[Dataset entries]
## Fatty acid biosynthesis, elongation (module M00083, complete in this genome)
1) Acetyl-[acyl-carrier protein] + Malonyl-[acyl-carrier protein] => Acetoacetyl-[acp]. Acetyl-[acyl-carrier protein] + Malonyl-[acyl-carrier protein] <=> Acetoacetyl-[acp] + CO2 + Acyl-carrier protein (R04355, EC 2.3.1.179). Catalysed by 3-oxoacyl-[acyl-carrier-protein] synthase II: GY4MC1_3044.
2) Acetoacetyl-[acp] => (3R)-3-Hydroxybutanoyl-[acyl-carrier protein]. (3R)-3-Hydroxybutanoyl-[acyl-carrier protein] + NADP+ <=> Acetoacetyl-[acp] + NADPH + H+ (R04533, EC 1.1.1.100). Catalysed by 3-oxoacyl-[acyl-carrier protein] reductase: GY4MC1_0816, GY4MC1_1790, GY4MC1_2617, GY4MC1_2719, GY4MC1_2872.
3) (3R)-3-Hydroxybutanoyl-[acyl-carrier protein] => But-2-enoyl-[acyl-carrier protein]. (3R)-3-Hydroxybutanoyl-[acyl-carrier protein] <=> But-2-enoyl-[acyl-carrier protein] + H2O (R04428, EC 4.2.1.59). Catalysed by 3-hydroxyacyl-[acyl-carrier-protein] dehydratase: GY4MC1_3667.
4) But-2-enoyl-[acyl-carrier protein] => Butyryl-[acp]. Butyryl-[acp] + NAD+ <=> But-2-enoyl-[acyl-carrier protein] + NADH + H+ (R04429, EC 1.3.1.9). Catalysed by enoyl-[acyl-carrier protein] reductase I: GY4MC1_3015; enoyl-[acyl-carrier protein] reductase II: GY4MC1_1497. Alternatively: Butyryl-[acp] + NADP+ <=> But-2-enoyl-[acyl-carrier protein] + NADPH + H+ (R04430, EC 1.3.1.10, 1.3.1.104). Catalysed by enoyl-[acyl-carrier protein] reductase I: GY4MC1_3015; enoyl-[acyl-carrier protein] reductase III: GY4MC1_3310.
5) Butyryl-[acp] + Malonyl-[acyl-carrier protein] => 3-Oxohexanoyl-[acp]. Butyryl-[acp] + Malonyl-[acyl-carrier protein] <=> 3-Oxohexanoyl-[acp] + CO2 + Acyl-carrier protein (R04952, EC 2.3.1.179). Catalysed by 3-oxoacyl-[acyl-carrier-protein] synthase II: GY4MC1_3044.
6) 3-Oxohexanoyl-[acp] => (3R)-3-Hydroxyhexanoyl-[acyl-carrier protein]. (3R)-3-Hydroxyhexanoyl-[acyl-carrier protein] + NADP+ <=> 3-Oxohexanoyl-[acp] + NADPH + H+ (R04953, EC 1.1.1.100). Catalysed by 3-oxoacyl-[acyl-carrier protein] reductase: GY4MC1_0816, GY4MC1_1790, GY4MC1_2617, GY4MC1_2719, GY4MC1_2872.
7) (3R)-3-Hydroxyhexanoyl-[acyl-carrier protein] => trans-Hex-2-enoyl-[acp]. (3R)-3-Hydroxyhexanoyl-[acyl-carrier protein] <=> trans-Hex-2-enoyl-[acp] + H2O (R04954, EC 4.2.1.59). Catalysed by 3-hydroxyacyl-[acyl-carrier-protein] dehydratase: GY4MC1_3667.
8) trans-Hex-2-enoyl-[acp] => Hexanoyl-[acp]. Hexanoyl-[acp] + NAD+ <=> trans-Hex-2-enoyl-[acp] + NADH + H+ (R04955, EC 1.3.1.9). Catalysed by enoyl-[acyl-carrier protein] reductase I: GY4MC1_3015; enoyl-[acyl-carrier protein] reductase II: GY4MC1_1497. Alternatively: Hexanoyl-[acp] + NADP+ <=> trans-Hex-2-enoyl-[acp] + NADPH + H+ (R04956, EC 1.3.1.10, 1.3.1.104). Catalysed by enoyl-[acyl-carrier protein] reductase I: GY4MC1_3015; enoyl-[acyl-carrier protein] reductase III: GY4MC1_3310.
9) Hexanoyl-[acp] + Malonyl-[acyl-carrier protein] => 3-Oxooctanoyl-[acp]. Hexanoyl-[acp] + Malonyl-[acyl-carrier protein] <=> 3-Oxooctanoyl-[acp] + CO2 + Acyl-carrier protein (R04957, EC 2.3.1.179). Catalysed by 3-oxoacyl-[acyl-carrier-protein] synthase II: GY4MC1_3044.
10) 3-Oxooctanoyl-[acp] => (3R)-3-Hydroxyoctanoyl-[acyl-carrier protein]. (3R)-3-Hydroxyoctanoyl-[acyl-carrier protein] + NADP+ <=> 3-Oxooctanoyl-[acp] + NADPH + H+ (R04536, EC 1.1.1.100). Catalysed by 3-oxoacyl-[acyl-carrier protein] reductase: GY4MC1_0816, GY4MC1_1790, GY4MC1_2617, GY4MC1_2719, GY4MC1_2872.
11) (3R)-3-Hydroxyoctanoyl-[acyl-carrier protein] => trans-Oct-2-enoyl-[acp]. (3R)-3-Hydroxyoctanoyl-[acyl-carrier protein] <=> trans-Oct-2-enoyl-[acp] + H2O (R04537, EC 4.2.1.59). Catalysed by 3-hydroxyacyl-[acyl-carrier-protein] dehydratase: GY4MC1_3667.
12) trans-Oct-2-enoyl-[acp] => Octanoyl-[acp]. Octanoyl-[acp] + NAD+ <=> trans-Oct-2-enoyl-[acp] + NADH + H+ (R04958, EC 1.3.1.9). Catalysed by enoyl-[acyl-carrier protein] reductase I: GY4MC1_3015; enoyl-[acyl-carrier protein] reductase II: GY4MC1_1497. Alternatively: Octanoyl-[acp] + NADP+ <=> trans-Oct-2-enoyl-[acp] + NADPH + H+ (R04959, EC 1.3.1.10, 1.3.1.104). Catalysed by enoyl-[acyl-carrier protein] reductase I: GY4MC1_3015; enoyl-[acyl-carrier protein] reductase III: GY4MC1_3310.
13) Octanoyl-[acp] + Malonyl-[acyl-carrier protein] => 3-Oxodecanoyl-[acp]. Octanoyl-[acp] + Malonyl-[acyl-carrier protein] <=> 3-Oxodecanoyl-[acp] + CO2 + Acyl-carrier protein (R04960, EC 2.3.1.179). Catalysed by 3-oxoacyl-[acyl-carrier-protein] synthase II: GY4MC1_3044.
14) 3-Oxodecanoyl-[acp] => (3R)-3-Hydroxydecanoyl-[acyl-carrier protein]. (3R)-3-Hydroxydecanoyl-[acyl-carrier protein] + NADP+ <=> 3-Oxodecanoyl-[acp] + NADPH (R04534, EC 1.1.1.100). Catalysed by 3-oxoacyl-[acyl-carrier protein] reductase: GY4MC1_0816, GY4MC1_1790, GY4MC1_2617, GY4MC1_2719, GY4MC1_2872.
15) (3R)-3-Hydroxydecanoyl-[acyl-carrier protein] => trans-Dec-2-enoyl-[acp]. (3R)-3-Hydroxydecanoyl-[acyl-carrier protein] <=> trans-Dec-2-enoyl-[acp] + H2O (R04535, EC 4.2.1.59). Catalysed by 3-hydroxyacyl-[acyl-carrier-protein] dehydratase: GY4MC1_3667.
16) trans-Dec-2-enoyl-[acp] => Decanoyl-[acp]. Decanoyl-[acp] + NAD+ <=> trans-Dec-2-enoyl-[acp] + NADH + H+ (R04961, EC 1.3.1.9). Catalysed by enoyl-[acyl-carrier protein] reductase I: GY4MC1_3015; enoyl-[acyl-carrier protein] reductase II: GY4MC1_1497. Alternatively: Decanoyl-[acp] + NADP+ <=> trans-Dec-2-enoyl-[acp] + NADPH + H+ (R04962, EC 1.3.1.10, 1.3.1.104). Catalysed by enoyl-[acyl-carrier protein] reductase I: GY4MC1_3015; enoyl-[acyl-carrier protein] reductase III: GY4MC1_3310.
17) Decanoyl-[acp] + Malonyl-[acyl-carrier protein] => 3-Oxododecanoyl-[acp]. Decanoyl-[acp] + Malonyl-[acyl-carrier protein] <=> 3-Oxododecanoyl-[acp] + CO2 + Acyl-carrier protein (R04963, EC 2.3.1.179). Catalysed by 3-oxoacyl-[acyl-carrier-protein] synthase II: GY4MC1_3044.
18) 3-Oxododecanoyl-[acp] => (3R)-3-Hydroxydodecanoyl-[acyl-carrier protein]. (3R)-3-Hydroxydodecanoyl-[acyl-carrier protein] + NADP+ <=> 3-Oxododecanoyl-[acp] + NADPH + H+ (R04964, EC 1.1.1.100). Catalysed by 3-oxoacyl-[acyl-carrier protein] reductase: GY4MC1_0816, GY4MC1_1790, GY4MC1_2617, GY4MC1_2719, GY4MC1_2872.
19) (3R)-3-Hydroxydodecanoyl-[acyl-carrier protein] => trans-Dodec-2-enoyl-[acp]. (3R)-3-Hydroxydodecanoyl-[acyl-carrier protein] <=> trans-Dodec-2-enoyl-[acp] + H2O (R04965, EC 4.2.1.59). Catalysed by 3-hydroxyacyl-[acyl-carrier-protein] dehydratase: GY4MC1_3667.
20) trans-Dodec-2-enoyl-[acp] => Dodecanoyl-[acyl-carrier protein]. Dodecanoyl-[acyl-carrier protein] + NAD+ <=> trans-Dodec-2-enoyl-[acp] + NADH + H+ (R04724, EC 1.3.1.9). Catalysed by enoyl-[acyl-carrier protein] reductase I: GY4MC1_3015; enoyl-[acyl-carrier protein] reductase II: GY4MC1_1497. Alternatively: Dodecanoyl-[acyl-carrier protein] + NADP+ <=> trans-Dodec-2-enoyl-[acp] + NADPH + H+ (R04725, EC 1.3.1.10, 1.3.1.104). Catalysed by enoyl-[acyl-carrier protein] reductase I: GY4MC1_3015; enoyl-[acyl-carrier protein] reductase III: GY4MC1_3310.
21) Dodecanoyl-[acyl-carrier protein] + Malonyl-[acyl-carrier protein] => 3-Oxotetradecanoyl-[acp]. Dodecanoyl-[acyl-carrier protein] + Malonyl-[acyl-carrier protein] <=> 3-Oxotetradecanoyl-[acp] + CO2 + Acyl-carrier protein (R04726, EC 2.3.1.179). Catalysed by 3-oxoacyl-[acyl-carrier-protein] synthase II: GY4MC1_3044.
22) 3-Oxotetradecanoyl-[acp] => (3R)-3-Hydroxytetradecanoyl-[acyl-carrier protein]. (3R)-3-Hydroxytetradecanoyl-[acyl-carrier protein] + NADP+ <=> 3-Oxotetradecanoyl-[acp] + NADPH + H+ (R04566, EC 1.1.1.100). Catalysed by 3-oxoacyl-[acyl-carrier protein] reductase: GY4MC1_0816, GY4MC1_1790, GY4MC1_2617, GY4MC1_2719, GY4MC1_2872.
23) (3R)-3-Hydroxytetradecanoyl-[acyl-carrier protein] => trans-Tetradec-2-enoyl-[acp]. (3R)-3-Hydroxytetradecanoyl-[acyl-carrier protein] <=> trans-Tetradec-2-enoyl-[acp] + H2O (R04568, EC 4.2.1.59). Catalysed by 3-hydroxyacyl-[acyl-carrier-protein] dehydratase: GY4MC1_3667.
24) trans-Tetradec-2-enoyl-[acp] => Tetradecanoyl-[acp]. Tetradecanoyl-[acp] + NAD+ <=> trans-Tetradec-2-enoyl-[acp] + NADH + H+ (R04966, EC 1.3.1.9). Catalysed by enoyl-[acyl-carrier protein] reductase I: GY4MC1_3015; enoyl-[acyl-carrier protein] reductase II: GY4MC1_1497. Alternatively: Tetradecanoyl-[acp] + NADP+ <=> trans-Tetradec-2-enoyl-[acp] + NADPH + H+ (R04967, EC 1.3.1.10, 1.3.1.104). Catalysed by enoyl-[acyl-carrier protein] reductase I: GY4MC1_3015; enoyl-[acyl-carrier protein] reductase III: GY4MC1_3310.
25) Tetradecanoyl-[acp] + Malonyl-[acyl-carrier protein] => 3-Oxohexadecanoyl-[acp]. Tetradecanoyl-[acp] + Malonyl-[acyl-carrier protein] <=> 3-Oxohexadecanoyl-[acp] + CO2 + Acyl-carrier protein (R04968, EC 2.3.1.179). Catalysed by 3-oxoacyl-[acyl-carrier-protein] synthase II: GY4MC1_3044.
26) 3-Oxohexadecanoyl-[acp] => (3R)-3-Hydroxypalmitoyl-[acyl-carrier protein]. (3R)-3-Hydroxypalmitoyl-[acyl-carrier protein] + NADP+ <=> 3-Oxohexadecanoyl-[acp] + NADPH + H+ (R04543, EC 1.1.1.100). Catalysed by 3-oxoacyl-[acyl-carrier protein] reductase: GY4MC1_0816, GY4MC1_1790, GY4MC1_2617, GY4MC1_2719, GY4MC1_2872.
27) (3R)-3-Hydroxypalmitoyl-[acyl-carrier protein] => trans-Hexadec-2-enoyl-[acp]. (3R)-3-Hydroxypalmitoyl-[acyl-carrier protein] <=> trans-Hexadec-2-enoyl-[acp] + H2O (R04544, EC 4.2.1.59). Catalysed by 3-hydroxyacyl-[acyl-carrier-protein] dehydratase: GY4MC1_3667.
28) trans-Hexadec-2-enoyl-[acp] => Hexadecanoyl-[acp]. Hexadecanoyl-[acp] + NAD+ <=> trans-Hexadec-2-enoyl-[acp] + NADH + H+ (R04969, EC 1.3.1.9). Catalysed by enoyl-[acyl-carrier protein] reductase I: GY4MC1_3015; enoyl-[acyl-carrier protein] reductase II: GY4MC1_1497. Alternatively: Hexadecanoyl-[acp] + NADP+ <=> trans-Hexadec-2-enoyl-[acp] + NADPH + H+ (R04970, EC 1.3.1.10, 1.3.1.104). Catalysed by enoyl-[acyl-carrier protein] reductase I: GY4MC1_3015; enoyl-[acyl-carrier protein] reductase III: GY4MC1_3310.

## WORK ITEM
Only a number is wanted here: how many lines in the data above include the string "Oxohexanoyl"?

## ANSWER
2